DAXX regulates metabolic pathways through nuclear and cytoplasmic mechanisms
DAXX in Metabolic, Aging, and Immune Regulation: Recent Insights. Jie Zhou, et al. Cells. 2026 Mar;15(5). PMC12984578, F3

DAXX regulates metabolic pathways through nuclear and cytoplasmic mechanisms. In the nucleus, DAXX cooperates with SREBP1/2 to enhance transcription of cholesterol and fatty acid synthesis enzymes, including HMGCR and HMGCS1. DAXX also modulates lipid metabolism in an androgen receptor-dependent context. In the cytoplasm, DAXX activates the AMPK-related kinase MPK38, promoting fatty acid oxidation. DAXX further participates in glucose metabolism by facilitating GLUT4 trafficking via the JNK1–KIF5B complex and suppressing hepatic gluconeogenesis through regulation of PEPCK and G6Pase. Under metabolic stress, cytoplasmic DAXX promotes p62-mediated Nrf2 activation by facilitating KEAP1 sequestration. Black arrows indicate the direction of the proposed pathway/relationship. Red T-bars denote inhibitory effects. ↑ and ↓ indicate increased and decreased levels, respectively. Colored panels are used to group functional modules for clarity and have no quantitative meaning

Candidate Homo sapiens genes, from OCR of the figure and alias matching: HK2, SQSTM1, DAXX, HMGCR, HMGCS1, FASN, AR, MICE
Organism: Escherichia coli K-12 MG1655
Source: RegulonDB 14.5
Location: 3241827-3244741, reverse strand
Promoter sequences: the transcription start is the capital letter

Genes in order:
1. uxaC (b3092): D-glucoronate/D-galacturonate isomerase
2. uxaA (b3091): D-altronate dehydratase

Transcription units:
- uxaC, uxaA, from promoter uxaCp1, start -102 from uxaC, sequence ggcgcggcctgcagcgagatttaccactttgagagtaatttttttaactacgtttattgaTctaactcacgaaaatatctt; activated by KdpE-Pasp. Weak evidence.
- uxaC, uxaA, from promoter uxaCp2 (sigma70), start -116 from uxaC, sequence gcaaggccagtactggcgcggcctgcagcgagatttaccactttgagagtaatttttttaActacgtttattgatctaact; activated by FNR, CRP-cyclic-AMP; repressed by ExuR. Weak evidence, PMID 6282811, 6309752, 783117.

Operon: uxaCA
Category: CICYTR (Cytokine Type 1 receptors)
Organism: Homo sapiens
Source: HPMR, subclass

Members (4):
CNTFR, CRLF1, IL11RA, IL6R
One subsystem of Richards2016 - Genome-scale metabolic reconstruction of Methanococcus maripaludis (iMR539) (BioModels BIOMD0000001099), a genome-scale metabolic model of Methanococcus maripaludis: 1 reaction and 1 gene.

- ALCTT <-> 2-Oxo-3-hydroxyisovalerate in the cytosol. 2-Acetolactate methylmutase (EC 5.4.99.3, 1.1.1.86), encoded by MMP0654.

Subsystem: Valine, Leucine, and Isoleucine Biosynthesis
MAGEB1 (Homo sapiens): relations recorded in Comparative Toxicogenomics Database
Pathway Commons computed the links between genes from records about chemicals. Many just mean that two genes share a chemical or a treatment in the cited papers.

MAGEB1 is affected by (+)-catechin [PMID 24763279]; CGP 52608 [PMID 28238834]; S-(1,2-dichlorovinyl)-L-cysteine [PMID 35811015]; aflatoxin B1 [PMID 27153756]; benzo[a]pyrene [PMID 27901495]; lipopolysaccharide [PMID 35811015]; valproic acid [PMID 25979313].
MAGEB1 is in a complex with RORA.
# B4galt2, UDP-Gal:betaGlcNAc beta 1,4- galactosyltransferase, polypeptide 2 (Mus musculus)

Lipid-related gene in the LIPID MAPS Proteome Database (LMP005241). Gene ID 53418. UniProt Q9Z2Y2.

Synonyms: Ggtb2
Map Location: 4 4 D1
GO function: transferase activity, transferring glycosyl groups (IEA)
GO process: carbohydrate metabolic process (IEA)
Domains: Beta-1,4-galactosyltransferase; Galactosyltransferase, C-terminal; Galactosyltransferase, N-terminal; Nucleotide-diphospho-sugar transferases
1 reaction in ModelSEED biochemistry, ordered through shared intermediates.

1. rxn25517 | RXN-9357.c | H2O + NH3 + Ubiquinone-9 => CO2 + 7 H+ + rhodoquinone-9

The MetaCyc pathway above is rhodoquinone-9 biosynthesis.
Classes: Rhodoquinone Biosynthesis; Quinol and Quinone Biosynthesis; Cofactor, Prosthetic Group, Electron Carrier, and Vitamin Biosynthesis
Effects of tea plants-soybean intercropping on the secondary metabolites of tea plants by metabolomics analysis
The effects of tea plants-soybean intercropping on the secondary metabolites of tea plants by metabolomics analysis. Yu Duan, et al. BMC Plant Biol. 2021;21:482. PMC8532361, F8

Pathway enrichment analysis of the primary pathway-associated differential metabolite sets. In these networks, the node indicates the correlated metabolisms, and the lines between two nodes represent the biological relationships between two metabolites. The size of the node indicates the VIP value, and the color indicates the log2FC. The lines represented the metabolic pathway. A indicates the soybean seedling stage; B indicates the soybean mature stage; C indicates the soybean profuse flowering stage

__Directions for this task__. Reproduce, line for line, the material, starting at its first line, and end once the line holding "DAXX in Metabolic, Aging, and" has been output.

__Answer to this problem__.
DAXX regulates metabolic pathways through nuclear and cytoplasmic mechanisms
DAXX in Metabolic, Aging, and Immune Regulation: Recent Insights. Jie Zhou, et al. Cells. 2026 Mar;15(5). PMC12984578, F3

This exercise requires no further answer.